Abstract
In an accompanying paper, we show that the mitochondrial Unfolded Protein Response or mtUPR is initiated by the activation of transcription of chop through an AP-1 element in the chop promoter. Further, we show that the c/ebpβ gene is similarly activated and CHOP and C/EBPβ subsequently hetero-dimerise to activate transcription of mtUPR responsive genes. Here, we report the discovery of six additional mtUPR responsive genes. We found that these genes encoding mitochondrial proteases YME1L1 and MPPβ, import component Tim17A and enzymes NDUFB2, endonuclease G and thioredoxin 2, all contain a CHOP element in their promoters. In contrast, genes encoding mitochondrial proteins Afg3L2, Paraplegin, Lon and SAM 50, which do not have a CHOP element, were not up-regulated. Conversely, genes with CHOP elements encoding cytosolic proteins were not induced by the accumulation of unfolded proteins in mitochondria. These results indicate that mtUPR responsive genes appear to share a requirement for a CHOP element, but that this is not sufficient for the regulation of the mtUPR. A more detailed analysis of promoters of mtUPR responsive genes revealed at least two additional highly conserved, putative regulatory sites either side of the CHOP element, one a motif of 12 bp which lies 14 bp upstream of the CHOP site and another 9 bp element, 2 bp downstream of the CHOP site.

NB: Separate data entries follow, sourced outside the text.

Organism: Mus musculus
Source: Gene Ontology annotations
Aspect: biological process
Evidence codes: IBA biological aspect of ancestor; IDA direct assay; IEA electronic annotation; IMP mutant phenotype; ISO sequence orthology; ISS sequence or structural similarity

Genes annotated directly (12):
- Gtpbp1 (GTP binding protein 1): involved in, ISS; ISO; IEA
- Khsrp (KH-type splicing regulatory protein): involved in, ISS; ISO
- Mettl16 (methyltransferase 16, N6-methyladenosine): involved in, IEA
- Mettl3 (methyltransferase 3, N6-adenosine-methyltransferase complex catalytic subunit): involved in, IMP PMID:33020597
- Mir7578 (microRNA 7578): acts upstream of or within, IDA (has input Egr1) PMID:23184950 | involved in, IEA
- Mov10 (Mov10 RISC complex RNA helicase): involved in, ISS; ISO
- Pnpt1 (polyribonucleotide nucleotidyltransferase 1): involved in, ISS; ISO; IEA
- Prr5l (proline rich 5 like): involved in, ISS; IEA; ISO
- Rc3h1 (RING CCCH (C3H) domains 1): involved in, IMP PMID:25026077; IDA PMID:26000482
- Zc3h12a (zinc finger CCCH type containing 12A): involved in, IDA PMID:19322177; IDA PMID:23185455; IEA; ISO
- Zc3hav1 (zinc finger CCCH type, antiviral 1): involved in, ISS; IBA; ISO
- Zfp36 (zinc finger protein 36): involved in, IMP PMID:15634918

Genes annotated directly: involved in, IEA; ISO (5):
Ttc5 Upf1 Cnot1 Cnot7 Cnot8

Further genes annotated to more specific terms (99):
Mapk8 Senp1 Fmr1 Cnot6 Helz Zc3h12b Ythdf1 Eif4enif1 Elavl1 Pabpc1 Tut7 Cnot6l Dcps Dcaf12 Mir196a-1 Zfp36l2 Dis3l2 Cnot2 Pabpn1 Lsm1 Nanos3 Ago3 Trim71 Mir451b Mlh1
Tut1 Fxr1 Tnrc6a Rida Mex3d Cpeb3 Epha4 Piwil2 Ago2 Mir196b Plekhn1 Pum1 Dhx36 Caprin1 Pias4 Cnot3 Pan3 Celf1 Ythdf3 Pnldc1 Pan2 Ythdf2 Cnot9 Rbm33 Dcp2
Nanos2 Mapk9 Qki Rc3h2 Nynrin Tut4 Rock1 Noct Stat3 Gtsf1 Mettl14 Mir451a Zfp36l3 Patl1 Rock2 Tob1 Btg2 Piwil4 Mir196a-2 Fxr2 Piwil1 Khnyn Jak2 Zfp36l1 Pde12
Alkbh5 Dcp1a CK137956 Patl2 Rbm24 Mir144 Dnd1 Tardbp Hnrnpd Parn Tnrc6b Zc3h12d Rbx1 Nanos1 Dcp1b Cul4a Samd4b Zc3h12c Pabpn1l Gigyf2 Tnrc6c Samd4 Cnot4 Fto

GO term: positive regulation of mRNA catabolic process
Any process that increases the rate, frequency, or extent of a mRNA catabolic process, the chemical reactions and pathways resulting in the breakdown of RNA, ribonucleic acid, one of the two main type of nucleic acid, consisting of a long, unbranched macromolecule formed from ribonucleotides joined in 3',5'-phosphodiester linkage.
Identifier: GO:0061014
Parent terms: is a positive regulation of catabolic process; is a regulation of mRNA catabolic process; is a positive regulation of mRNA metabolic process
Regulates: positively regulates mRNA catabolic process
Child terms with annotated genes: positive regulation of nuclear-transcribed mRNA poly(A) tail shortening (12); mRNA destabilization (101); positive regulation of nuclear-transcribed mRNA catabolic process, deadenylation-dependent decay (14); positive regulation of deadenylation-independent decapping of nuclear-transcribed mRNA (1); negative regulation of 3'-UTR-mediated mRNA stabilization (5)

Both of these additional elements are conserved in the promoters of 9 of the ten mtUPR responsive genes we have identified so far, the exception being the Cpn60/10 bidirectional promoter. Mutation of each of these elements substantially reduced the mtUPR responsiveness of the promoters suggesting that these elements coordinately regulate mtUPR.
Introduction
Cells respond to a wide variety of stresses through the transcriptional activation of genes that harbor stress elements within their promoters. The heat shock element (HSE) is found in promoters of genes encoding proteins representative of all compartments [1], enabling cells to respond to global stresses by the increased synthesis of heat shock proteins and other molecular chaperones involved in repair.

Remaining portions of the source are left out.